Penangananan hama berupa serangga dengan cara di letakkan perangkap hama berupa feromon yang ditempel di sekeliling tanaman serta tabung yang digantung kemudian diberi cairan yang aromanya kurang disukai oleh hama. Sedangkan untuk penyakit yang menyerang tanaman selada, sesuai dengan yang diterangkan petani tersebut hanya mengalami kesulitan pada hama yang sering menyerang tanaman selada, dan jika terkena penyakit maka petani mengaplikasikan pestisida anorganik (kimia) secara langsung.
Umur panen komoditi selada 45 HST. Dan cara panen tanaman selada yaitu dicabung dengan menggunakan tangan secara hati-hati untuk menjaga tanaman agar tidak terluka atau rusak.
Penanganan pascapanen tanaman selada yaitu diletakkan di tempat yang suhunya stabil agar tidak cepat mengalami pembusukan.

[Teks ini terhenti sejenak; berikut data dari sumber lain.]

Fatty acid biosynthesis in Staphylococcus epidermidis VCU125
Subsystem of AGORA2 Staphylococcus epidermidis VCU125, a genome-scale metabolic model of Staphylococcus epidermidis VCU125, version 2.01. It holds 3 reactions and 3 genes.

1. 3-Hydroxy-OPC4-CoA :NAD+ Oxidoreductase
   3-Hydroxy-OPC4-CoA + Nicotinamide adenine dinucleotide <-> 3-Oxo-OPC4-CoA + proton + Nicotinamide adenine dinucleotide - reduced  (cytosol)
   Genes: WP_002489319.1 or SEVCU125_RS10675 or SEVCU125_RS06865

2. 3-Hydroxy-OPC6-CoA:NAD+ Oxidoreductase
   3-Hydroxy-OPC6-CoA + Nicotinamide adenine dinucleotide <-> 3-Oxo-OPC6-CoA + proton + Nicotinamide adenine dinucleotide - reduced  (cytosol)
   Genes: SEVCU125_RS10675 or SEVCU125_RS06865 or WP_002489319.1

3. 3-Hydroxy-OPC8-CoA:NAD+ Oxidoreductase
   3-Hydroxy-OPC8-CoA + Nicotinamide adenine dinucleotide <-> 3-Oxo-OPC8-CoA + proton + Nicotinamide adenine dinucleotide - reduced  (cytosol)
   Genes: WP_002489319.1 or SEVCU125_RS10675 or SEVCU125_RS06865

Terakhir yaitu pemasaran tanaman selada keriting dengan sistem pemesanan langsung baik dari mol, restaurant dan hotel. Begitulah teknik budidaya selada keriting dengan sistem aeroponik yang dikembangkan di Kel. BuluBallea, Kec. TinggiMoncong, Kab. Gowa.


BAB IV
PENUTUP
A.    Kesimpulan
Dari hasil kegiatan praktik lapangan di Kel. BuluBallea, Kec. TinggiMoncong, Kab. Gowa yang telah kami lakukan maka dapat ditarik suatu kesimpulan :
1.      Jenis komoditi yang telah dikembangkan petani yaitu tanaman selada dengan menggunakan metode penanaman secara aeroponik. Petani mengembangkan berbagai jenis/ varietas selada antara lain; selada Letut, selada pakori, selada keriting, selada merah, selada romen, Batavia, batanhci, siona dan hettatus.
2.      Sarana dan prasarana yang digunakan dengan metode aeroponik antara lain : Greenhouse, Pompa, Tangki, Bak fiber, Pengatur waktu , Feromon (penangkap hama berupa serangga) serta pipa pralon.

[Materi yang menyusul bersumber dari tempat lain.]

Lysine degradation - Rickettsia prowazekii NMRC Madrid E
KEGG pathway rpn00310
Organism: Rickettsia prowazekii NMRC Madrid E (Prokaryotes > Bacteria > Alphaproteobacteria > Rickettsia)
Class: Metabolism > Amino acid metabolism

Reactions
Crotonoyl-CoA => (S)-3-Hydroxybutanoyl-CoA. (S)-3-Hydroxybutanoyl-CoA <=> Crotonoyl-CoA + H2O (R03026, EC 4.2.1.17). Catalysed by 3-hydroxyacyl-CoA dehydrogenase / enoyl-CoA hydratase / 3-hydroxybutyryl-CoA epimerase: H374_5070.
(S)-3-Hydroxybutanoyl-CoA <=> Acetoacetyl-CoA. (S)-3-Hydroxybutanoyl-CoA + NAD+ <=> Acetoacetyl-CoA + NADH + H+ (R01975, EC 1.1.1.35). Catalysed by 3-hydroxyacyl-CoA dehydrogenase / enoyl-CoA hydratase / 3-hydroxybutyryl-CoA epimerase: H374_5070.
Acetoacetyl-CoA => Acetyl-CoA. 2 Acetyl-CoA <=> CoA + Acetoacetyl-CoA (R00238, EC 2.3.1.9). Catalysed by acetyl-CoA C-acetyltransferase: H374_3110.
[Dihydrolipoyllysine-residue succinyltransferase] S-glutaryldihydrolipoyllysine => Glutaryl-CoA. Glutaryl-CoA + Enzyme N6-(dihydrolipoyl)lysine <=> CoA + [Dihydrolipoyllysine-residue succinyltransferase] S-glutaryldihydrolipoyllysine (R02571, EC 2.3.1.61). Catalysed by 2-oxoglutarate dehydrogenase E2 component (dihydrolipoamide succinyltransferase): H374_9160.
Enzyme N6-(dihydrolipoyl)lysine => Enzyme N6-(lipoyl)lysine. Enzyme N6-(dihydrolipoyl)lysine + NAD+ <=> Enzyme N6-(lipoyl)lysine + NADH + H+ (R07618, EC 1.8.1.4). Catalysed by dihydrolipoyl dehydrogenase: H374_6100, H374_2410.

3.      Prosedur kerja serta teknik budidaya dari tanaman selada dengan metode aeroponik yaitu dimulai dari perendaman benih selama 24 jam dan ditiriskan selama 12 jam dalam ruang tertutup/gelap. Setelah perendaman dimulai dari pembibitan dengan media berupa rockwool, dipindahtanamkan setelah berumur 7 HST, dari pindah tanam tersebut dimulai pemberian larutan nutrisi dengan selang waktu yang telah ditentukan selama 5 menit on dan 2 menit off. Dipindahkan ke tempat penanaman berupa Styrofoam dengan ukuran 1 x 1 meter dan dibuat lubang tanam dengan jarak tanam 8 x 8 cm. dengan jumlah tanaman sebanyak 36 tanaman/ helai Styrofoam. Selanjutnya penanganan hama dan penyakit dengan menggunakan feromon (perangkap) serta pemberian pestisida. Umur panen selada ± 45 HST serta dipasarkan melalui system pemesanan langsung dari supermarket, pasar tradisional serta hotel.
B.     Saran
Dalam kegiatan praktek berikutnya alangkah baiknya selain kita melakukan Tanya jawab kepada para petani sebaiknya kita mencoba melakukan kegiatan yang biasa dilakukan oleh para petani misalnya cara membuat larutan nutrisi melalui kegiatan praktek secara langsung agar kita lebih memahami secara mendalam dalam kegiatan budidaya yang dikembangkan oleh para petani.


DAFTAR PUSTAKA

Agung, L.S. 2008. System Aeroponik pada Sayuran
Sutiyoso, Y. 2003. Aeroponik Sayuran. Budidaya dengan Sistem Pengabutan. Penebar Swadaya. Jakarta.